Я целиком залезла под одеяло. Постель пахла сексом двухдневной давности и шампунем Диего… Она пахла семейной парой. Я уснула за несколько минут до того, как зазвонил будильник. Мне даже приснился короткий сон. Я ехала в поезде и вдруг увидела голову Сантьяго в другом конце вагона. Я пошла поздороваться с ним, но проход становился все длиннее и длиннее, и я так и не дошла до него.
8
На фотографии был изображен разрушенный город: руины, пыль и песок, земляная дорога, по которой брели, даже не взявшись за руки, женщина в синей накидке до пят и ее сын – маленький мальчик в больших штанах и зеленой жилетке. Казалось, что он идет немного позади матери, внимательно глядя на землю, будто ищет чего-то. Афганский ребенок, ненамного младше Августина. «Руины, – гласил эпиграф. – Мать и сын идут по тому, что когда-то было главным проспектом Кабула, такому же разрушенному, как и большая часть афганской столицы».
В статье ничего не говорилось о женщине с ребенком.

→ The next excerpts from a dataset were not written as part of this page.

Genes (556): ABCC1, ABCC4, ABTB3, ACBD5, ACSL5, ACTN1, ADAM19, ADAMTS12, ADAMTSL3, ADTRP, AEBP2, AFAP1L1, AFAP1L2, AGO2, AHDC1, AKR1C3, ALDH1A3, AMOTL1, AMPD3, ANKEF1, ANKRA2, ANKRD1, ANKRD11, ANKRD33B, ANKRD50, ANTXR2, AOX1, AP1S2, APEH, ARHGAP22, ARHGAP24, ARHGAP26, ARHGAP31, ARHGAP32, ARHGEF3, ARHGEF4, ARRB1, ARSJ, ASB13, ASPH, ATF7IP, ATP10D, ATP6V1B2, ATP8B1, B3GALNT1, B3GNT5, BAZ2B, BCAT1, BCDIN3D, BCHE, BCKDHB, BDH2, BFSP1, BHLHE41, BMERB1, BMP1, BMP4, C2CD3, C6orf141, C9orf72, CAMK2D, CAMK2N1, CAP2, CAV2, CBX7, CCDC149, CCDC80, CCL26, CCN2, CCNA2, CD83, CD9, CDC42EP3, CDCA2, CDK15, CDYL2, CENPE, CENPV, CEP44, CFAP251, CFL2, CHML, CITED2, CITED4, CLDN16, CLDN4, CLMB, CLMP, CMAS, CMTM7, CNIH3, CNKSR3, COCH, COL4A1, COL6A1, COL6A2, COMMD7, CORO2B, CPED1, CPNE3, CPPED1, CRACR2A, CREBBP, CREBL2, CREBRF, CRIM1, CSF1, CTHRC1, CTNNAL1, CTSB, CYP24A1, CYTH3, DAPK1, DCAF4, DCBLD2, DCLK2, DCP1B, DDI2, DDIT4L, DDX60, DENND4A, DHCR24, DHRS12, DHRS7, DISC1, DISP1, DIXDC1, DLG1, DMBT1, DMKN, DOCK4, DPYD, DSP, DTNBP1, DUSP10, DUSP4, DYNLT3, EDIL3, EDN2, EDNRA, EMP1, ENTPD7, EPAS1, EPN2, EPS8, ERC1, ETNK1, ETS2, ETV1, ETV4, EVA1C, F2R, F2RL1, FADS3, FAH, FAM107B, FAM174B, FBN2, FBXO31, FBXO7, FIBCD1, FLYWCH2, FMN2, FOXA1, FOXC1, FOXQ1, FRMD3, FRMD4A, FRMD5, FYN, FZD5, FZD7, G2E3, GALNT12, GALNT3, GAN, GAS6, GDPD5, GEM, GFPT2, GFRA1, GJA3, GLCE, GLT8D2, GMPR, GNG2, GPALPP1, GPD2, GPR3, GPRC5A, GPRIN1, GPSM2, GRB10, GREM1, GTF2B, GYG1, HERC3, HES1, HGD, HHIP, HIF1A, HIVEP3, HK2, HKDC1, HMGA2, HMOX2, HNF4G, HNMT, HSF2BP, HSPB8, HTR7, HTRA1, ID4, IDE, IFFO2, IFI44, IGFBP1, IGFBP3, IGFBP4, IGFBP7, IGFN1, IL6R, INHBB, IQCK, IRS2, ISL2, ISYNA1, ITGA11, ITGA2, ITGB3, ITGBL1, KANK1, KAZN, KBTBD7, KCNIP1, KCNIP3, KCNK3, KCNN4, KCTD3, KHDRBS3, KIAA1549, KIAA1549L, KIF13B, KLF10, KLF4, KRAS, LAMB1, LAT, LBH, LCA5, LDAF1, LDOC1, LGALSL, LGMN, LHX1, LIF, LIMA1, LMCD1, LMF1, LMO7, LONRF3, LRATD2, LURAP1L, LYRM9, MAD2L1, MANBA, MAP1B, MAP2K6, MAP4K4, MAP7, MAP9, MAPK13, MAPKAPK3, MARCKS, MATN2, MB21D2, MBOAT2, MCL1, MCM5, MDFIC, MECOM, MED30, MGAT4B, MGST1, MGST3, MIA2, MIER2, MITF, MLPH, MMP16, MND1, MOXD1, MRPS28, MRTFA, MSRB3, MTCL1, MTCL2, MTFP1, MTHFD1, MYH9, MYL9, MYOF, MYRF, NALCN, NANS, NAV2, NCF2, NCS1, NDST1, NEGR1, NEK2, NEK3, NEK7, NF2, NFIL3, NIBAN2, NID2, NKX6-1, NOL4L, NPAS2, NR1D2, NREP, NRG1, NRP1, NRP2, NSMCE2, NTNG1, NUBPL, NUP210, NXNL2, OAF, OCLN, OXTR, PADI1, PAWR, PCDH10, PDE9A, PDGFB, PDGFC, PDLIM4, PDLIM5, PDP1, PERP, PGD, PGF, PHF11, PHYHD1, PID1, PIK3R3, PITPNM3, PITX2, PKIA, PKP4, PLA2G12A, PLA2G4A, PLAG1, PLCG2, PLCL2, PLEKHA5, PLEKHA6, PLEKHA7, PLEKHF1, PLK2, PLSCR4, PLXNA1, PLXNA2, PMAIP1, PMP22, PODXL, PPA2, PPFIBP1, PPL, PPM1H, PPM1K, PPP2R2A, PPP2R2C, PRDM8, PRICKLE1, PRKAA2, PRKACB, PRKCE, PRMT2IP, PRMT9, PRNP, PRXL2A, PSAT1, PTBP2, PTGFRN, PTGIS, PTK2, PTK2B, PTPN21, PTPRF, PTPRM, QDPR, QPCT, RAB3IP, RAMP1, RAP2B, RAPGEF2, RARRES2, RASAL1, RASEF, RASSF8, RCAN1, RCAN3, RGL1, RGS10, RGS17, RGS2, RGS20, RHBDL2, RHOD, RHPN2, RIPK2, RNF144B, ROBO1, ROR1, RPH3AL, S100A16, SAMD9L, SBK3, SBNO2, SCFD1, SCLT1, SCN8A, SCNN1D, SCOC, SDR42E1, SEMA3A, SEMA3C, SEMA4B, SERPINE2, SFXN1, SGK2, SH2B3, SH2D4A, SH3BGRL2, SH3PXD2B, SH3RF1, SHANK1, SHANK2, SHC3, SHISA2, SHISA9, SLC1A3, SLC1A4, SLC20A2, SLC35G2, SLC37A2, SLC38A4, SLC39A8, SLC41A2, SLC6A6, SLC6A9, SLIT2, SNTB1, SOX7, SOX9, SPARC, SPATS2L, SPOCD1, SPOCK1, SPOCK3, SPRED1, SPRY4, SPTLC2, SRD5A3, SREBF1, SRGN, SRP54, SSPN, ST3GAL1, ST8SIA4, STAM, STARD13, STEAP1, STOM, STPG1, STRA6, STX11, STX1A, STX8, SYTL1, TANC1, TBC1D2, TBXAS1, TCF7, TDRP, TEC, TENM3, TENT5A, TEP1, TFAP2C, TGFBI, TGFBR2, THBS1, THSD4, TIMP4, TM4SF1, TMCC3, TMEM156, TMEM200B, TMEM47, TMEM65, TNC, TNFRSF10A, TNFRSF10D, TOX2, TPBG, TPM1, TPST1, TRAPPC9, TRHDE, TRIB2, TRIM2, TRIM55, TRPM2, TRPS1, TSC22D1, TSNARE1, TSPAN2, TSPAN5, TSPAN9, TTC8, TTLL12, UBAC2, UBE2D3, UBE2H, UBE2W, UGT8, ULK4, UNC13D, USP10, USP53, UST, UXS1, VAV1, VAV2, VEGFC, WDR35, WNK1, WNT7B, WSCD1, XPO7, YIPF6, ZDHHC2, ZFYVE21, ZNF185, ZNF254, ZNF488, ZNF608, ZNF611, ZNF83, ZNRF2, ZSCAN30
Column: 41467_2020_16416_MOESM10_ESM.xlsx-Table_S7-Supplementary_Data_7_ARID1A_directly_targeted_genes_identified_in_two_pairs_of_ARID1AWT_and_ARID1AKO_cells
Caption: fold change >1.4 when ARID1A was knocked out (Fig. 5d). This integrative analysis identified 56**7**  Supplementary Data 7

Genes (16): CEBPA, CTNNB1, CTSG, FOS, HIF1A, IFNG, IL10RA, IL1B, IL6, JUN, SMARCA4, TGFB1, TLR4, TNF, TP53, TP73
Column: 41467_2020_16416_MOESM5_ESM.xlsx-Table_S2-Supplementary_Data_2_Upstream_regulators_of_Arid1a-associated_mouse_transcriptome
Caption: the differentially expressed genes of the Arid1a-associated mouse transcriptome (Fig. 3a and Supplementary Data **2**)  Supplementary Data 2

Genes (847): AASS, ABCA7, ABCC1, ABCC4, ABHD14B, ABTB3, ACOT11, ACOT2, ACSL5, ACTN1, ADAM10, ADAM15, ADAM19, ADAMTS12, ADAMTSL3, ADAP1, ADCY9, ADGRG1, ADGRL4, ADIPOR2, ADM, ADORA2A, ADTRP, AFAP1L1, AFAP1L2, AGO2, AKR1C3, ALDH1A3, ALDH1B1, ALDH3B1, ALKBH2, AMOTL1, AMPD3, ANKEF1, ANKRA2, ANKRD1, ANKRD11, ANKRD33B, ANKRD50, ANTXR2, AP1M2, AP1S2, APCDD1L, APOC1, ARHGAP22, ARHGAP24, ARHGAP26, ARHGAP32, ARHGAP5, ARHGEF4, ARID1A, ARID3A, ARRB1, ARRDC4, ARSA, ARSJ, ASB13, ASRGL1, ATF7IP, ATP10A, ATP6V1B2, ATP8B1, B3GALNT1, B3GALT6, B3GNT5, B4GALNT1, B9D2, BAZ2B, BBC3, BBS5, BCAT1, BCHE, BCKDHB, BDH2, BEX1, BFSP1, BHLHE41, BMERB1, BMP4, BSG, BTG1, C14orf132, C1QTNF6, C1orf226, C6orf141, C9orf72, CAMK2N1, CAMSAP3, CAPS2, CARD10, CASZ1, CAV2, CAVIN2, CBX7, CC2D2A, CCDC149, CCDC50, CCDC80, CCDC88C, CCL26, CCN2, CCNA2, CCNJL, CCNL2, CCNYL1, CD68, CD83, CD9, CDC34, CDC42EP3, CDCA2, CDIP1, CDK15, CDYL2, CENPV, CEP41, CEP44, CEP83, CFAP251, CFD, CFL2, CGNL1, CHCHD7, CHFR, CHST13, CISH, CITED2, CITED4, CKLF, CLDN11, CLDN16, CLDN4, CLMB, CLMP, CMAS, CMTM3, CMTM7, CNIH3, CNN2, CNN3, CNTNAP3B, COCH, COL6A1, COL6A2, CORO1A, CORO2B, COX4I1, CPE, CPEB4, CPED1, CPNE3, CPPED1, CPZ, CRACR2A, CRB3, CREM, CRIM1, CSF1, CST6, CTF1, CTHRC1, CTSB, CYBA, CYP24A1, CYTH3, DAPK1, DAW1, DBNDD1, DCAF12L1, DCAF4, DCBLD2, DCDC2, DCLK2, DCP1B, DDHD2, DDIT4L, DDX60, DECR2, DENND1C, DEPTOR, DHCR24, DHRS12, DLG1, DLL3, DMBT1, DMKN, DOCK4, DOP1B, DPP3, DPP7, DPYD, DSP, DUSP10, DUSP4, DYNLT3, EARS2, ECHDC3, ECSCR, EDN2, EDNRA, EEF1A2, EFNB3, EIF4ENIF1, ELFN2, ELOVL4, EMP1, ENHO, ENO1, ENTPD7, EPAS1, EPHB2, EPHX4, EPS8, EPS8L2, ERBB3, ERC1, ERGIC2, ESRP2, ETV1, ETV4, ETV5, EVA1C, F2R, F2RL1, FADS3, FAM107B, FAM174B, FAM43A, FAM89A, FAR2, FBN2, FBXO27, FBXO33, FBXO41, FBXO43, FBXW9, FGFBP1, FIBCD1, FKBP3, FKBP4, FLNC, FMN2, FN1, FNDC4, FOXA1, FOXG1, FOXM1, FOXO1, FOXQ1, FOXRED2, FRMD3, FRMD4A, FRMD5, FSTL3, FYN, FZD2, FZD3, FZD7, FZD8, G2E3, GABARAPL1, GALNT12, GALNT3, GAS6, GDPD5, GEM, GFPT2, GFRA1, GGT1, GJA3, GKAP1, GLT8D2, GLUL, GLYCTK, GMPR, GNG2, GPD2, GPR162, GPR27, GPR3, GPRC5A, GPRC5B, GPRIN1, GPSM2, GPX4, GRB10, GREM1, GRTP1, GSTA4, GSTO2, GSTZ1, GTF2B, GTF3A, GYG1, H2AC20, H3C10, HACD4, HAVCR1, HERC3, HES1, HES6, HGD, HHIP, HIF1A, HIVEP3, HK2, HKDC1, HLA-B, HLX, HMGA1, HMGA2, HMOX2, HNF4G, HNMT, HOGA1, HR, HSD17B11, HSF2BP, HSPA2, HSPB8, HTATIP2, HTR7, HTRA1, ID4, IFFO1, IFFO2, IFI16, IFI44, IGFBP1, IGFBP2, IGFBP3, IGFBP4, IGFBP6, IGFBP7, IGFN1, IGSF3, IL11, IL11RA, IL27RA, IL6R, INAVA, INHBB, INPP5J, IQCJ, IQCK, IRS2, IRX3, ISL2, ISYNA1, ITGA11, ITGA2, ITGA7, ITGB2, ITGBL1, JAG2, JCAD, JDP2, JPT2, KANK1, KAT8, KAZN, KBTBD7, KCNIP1, KCNIP3, KCNK3, KCNK6, KCNN4, KCTD3, KDM5A, KHDRBS3, KIF13B, KIRREL3, KLF4, KNOP1, KREMEN2, KRT81, L3MBTL2, LAMA5, LAMB1, LAMP2, LAT, LATS2, LAYN, LBH, LDAF1, LDHB, LDOC1, LGALSL, LHFPL6, LHX1, LIF, LIMA1, LIMK2, LMCD1, LMF1, LMO7, LONRF3, LPCAT2, LPXN, LRATD2, LRRCC1, LRRN4, LSR, LTBP3, LUC7L, LURAP1L, LY6E, LYRM9, MAD2L1, MAN1A1, MANEAL, MANSC1, MAP1B, MAP2K6, MAP3K14, MAP7, MAPK11, MAPK12, MAPK13, MAPKAPK3, MARCKS, MARK1, MCAM, MCTP1, MDK, MED16, MED21, MED30, MEX3B, MGARP, MGAT4B, MGAT5B, MGST3, MIER2, MIS18BP1, MISP, MITF, MLPH, MMP16, MMP2, MNX1, MOK, MOXD1, MRAS, MRPS21, MRTFA, MSLN, MSRB3, MTARC2, MTCL1, MTCL2, MTFP1, MTG1, MUC1, MXRA8, MYBL1, MYCL, MYH9, MYL12A, MYL9, MYOF, MYRF, NAA16, NAA60, NAAA, NALCN, NALF1, NAV2, NCAPD2, NCF2, NDST1, NEK2, NEK7, NEK8, NES, NET1, NF2, NHERF2, NID1, NID2, NIPAL2, NIPAL3, NIPSNAP1, NKX6-1, NLGN1, NMU, NOL4L, NPAS2, NPHP4, NPRL3, NPTX1, NR1D2, NR2F1, NR4A1, NREP, NRP1, NRTN, NTF3, NTN4, NTNG1, NUAK2, NUBPL, NUP210, NUP58, NXNL2, OAF, OAS3, OCLN, ORAI1, OXTR, P3H2, PALM, PALS1, PARP10, PAWR, PBK, PCDH10, PCSK9, PDE10A, PDE9A, PDLIM4, PDLIM5, PDP1, PDXK, PDZK1IP1, PELI1, PERP, PGD, PGF, PHF20L1, PHLDA2, PHYHD1, PIANP, PICK1, PID1, PIK3IP1, PIK3R3, PIMREG, PIR, PISD, PITPNM3, PKIA, PKP3, PKP4, PLA2G4A, PLAC8, PLAG1, PLCG2, PLCL2, PLEKHA5, PLEKHA6, PLEKHA7, PLEKHB1, PLEKHF1, PLLP, PLP2, PLPP2, PLPP3, PLPPR3, PLSCR4, PLXNA2, PLXND1, PMAIP1, PMP22, PNMA2, PODXL, PODXL2, POLR2E, POLRMT, PPA2, PPCS, PPFIBP1, PPM1H, PPME1, PPP1R15A, PPP2R2A, PPP2R2C, PRDM8, PRICKLE1, PRKAA2, PRKACB, PRKCE, PRMT2IP, PRPS1, PRSS12, PRXL2A, PSAT1, PTBP2, PTGFRN, PTGIS, PTGR2, PTPN21, PTPN6, PTPRF, PTPRM, PTTG1, QPCT, R3HDM4, RADX, RAMP1, RAP2B, RAPGEF3, RARRES2, RASAL1, RASSF8, RBP7, RBPMS, RCAN3, RCOR2, RDM1, RELB, RESF1, RFLNB, RGS10, RGS17, RGS2, RGS20, RHBDL2, RHOD, RHPN1, RHPN2, RNF126, RNF144B, RNF166, RNF185, ROBO1, ROBO4, ROGDI, ROR1, RPH3AL, RPS6KL1, RUSC2, S100A16, S100A4, SAMD15, SAMD9L, SBK3, SCARA3, SCFD1, SCN1B, SCN8A, SEC24B, SELENOM, SEMA3A, SEMA3B, SEMA3C, SEMA4B, SERPINE2, SERPINI1, SESN2, SFI1, SGK2, SH2B3, SH2D3A, SH2D4A, SH2D5, SH3BGRL2, SH3PXD2B, SH3RF1, SH3RF2, SH3RF3, SH3TC1, SHANK1, SHANK2, SHC3, SHISA2, SHISA9, SIGLEC15, SIMC1, SINHCAF, SKIL, SLC10A4, SLC10A7, SLC16A5, SLC1A3, SLC1A4, SLC25A4, SLC2A10, SLC2A3, SLC35G2, SLC37A2, SLC38A4, SLC39A8, SLC43A1, SLC48A1, SLC4A5, SLC6A6, SLC6A9, SLC7A1, SLC7A2, SLC9B2, SLIT2, SNCA, SNCG, SNTB1, SOWAHD, SOX7, SOX9, SP6, SPAG1, SPARC, SPATS2L, SPOCD1, SPOCK1, SPOCK3, SPRED3, SPRY4, SPTLC2, SQOR, SRD5A3, SREBF1, SRGN, SRP54, SRPX, SSC5D, SSPN, ST3GAL1, ST3GAL4, ST3GAL5, ST8SIA4, STARD13, STEAP1, STK10, STK40, STMN3, STOM, STOX1, STPG1, STRA6, STX11, STX1A, SULT1A1, SYNGR3, SYT11, SYTL1, TAGLN, TANC1, TBC1D2, TBX2, TBXAS1, TCF7, TEC, TENM3, TENT5A, TFAP2C, TGFBI, TGFBR2, TIMP4, TK2, TMCC3, TMEM139, TMEM154, TMEM156, TMEM200B, TMEM259, TMEM265, TMEM37, TMEM47, TMEM51, TMEM52, TMEM60, TMEM65, TMSB15B, TNC, TNFRSF10A, TNFRSF10B, TNFRSF10D, TNFRSF25, TNFSF9, TNS1, TOX2, TPBG, TPM1, TRAPPC2B, TRAPPC2L, TRAPPC6B, TRAPPC9, TRIB2, TRIM2, TRIM55, TRIM62, TRPS1, TSC22D1, TSHZ1, TSNARE1, TSPAN1, TSPAN13, TSPAN14, TSPAN2, TSPAN5, TSPAN9, TTC28, TTLL7, TUBB4A, TUFT1, TULP3, TXNRD3, UBE2D3, UBE2W, UBL3, UGGT2, UGT8, ULK4, UNC13D, UNKL, UPK3B, USP43, UST, UXS1, VAMP8, VAV1, VEGFC, VPS36, VSIR, WDR18, WNK1, WNT7B, WSCD1, ZBED8, ZC2HC1A, ZC3HAV1, ZDHHC23, ZEB2, ZFAND1, ZFP41, ZNF185, ZNF254, ZNF350, ZNF432, ZNF488, ZNF518B, ZNF587, ZNF605, ZNF606, ZNF608, ZNF611, ZNF614, ZNF615, ZNF641, ZNF726, ZNF738, ZNF772, ZNF773, ZNF776, ZNF805, ZNF853, ZP3
Column: 41467_2020_16416_MOESM6_ESM.xlsx-Table_S3-Supplementary_Data_3_Differentially_expressed_genes_identified_in_two_pairs_of_isogenic_ARID1AWT_and_ARID1AKO_human_endometrial_epithelial_cells
Caption: and expressed a similar level of PTEN protein (Supplementary Fig. 4A). Our analysis identified 89**3**  Supplementary Data 3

Сколько человек погибло? Тысячи, сотни, десятки? Одно и то же, везде писали одно и то же, в этом проблема всех газет. Единственным способом заинтересовать читателей было бы рассказать о матери с сыном. Как в военных фильмах. Не важно, сколько народу погибло в целом; для того чтобы вызвать эмоции, нужно было отвести камеру на передний план. Лицо этой женщины похоже на мое, хоть оно и спрятано под накидкой. Ребенок похож на Августина.
– Я бы хотела поговорить с Августином Ринальди, пожалуйста. Это звонит его мама.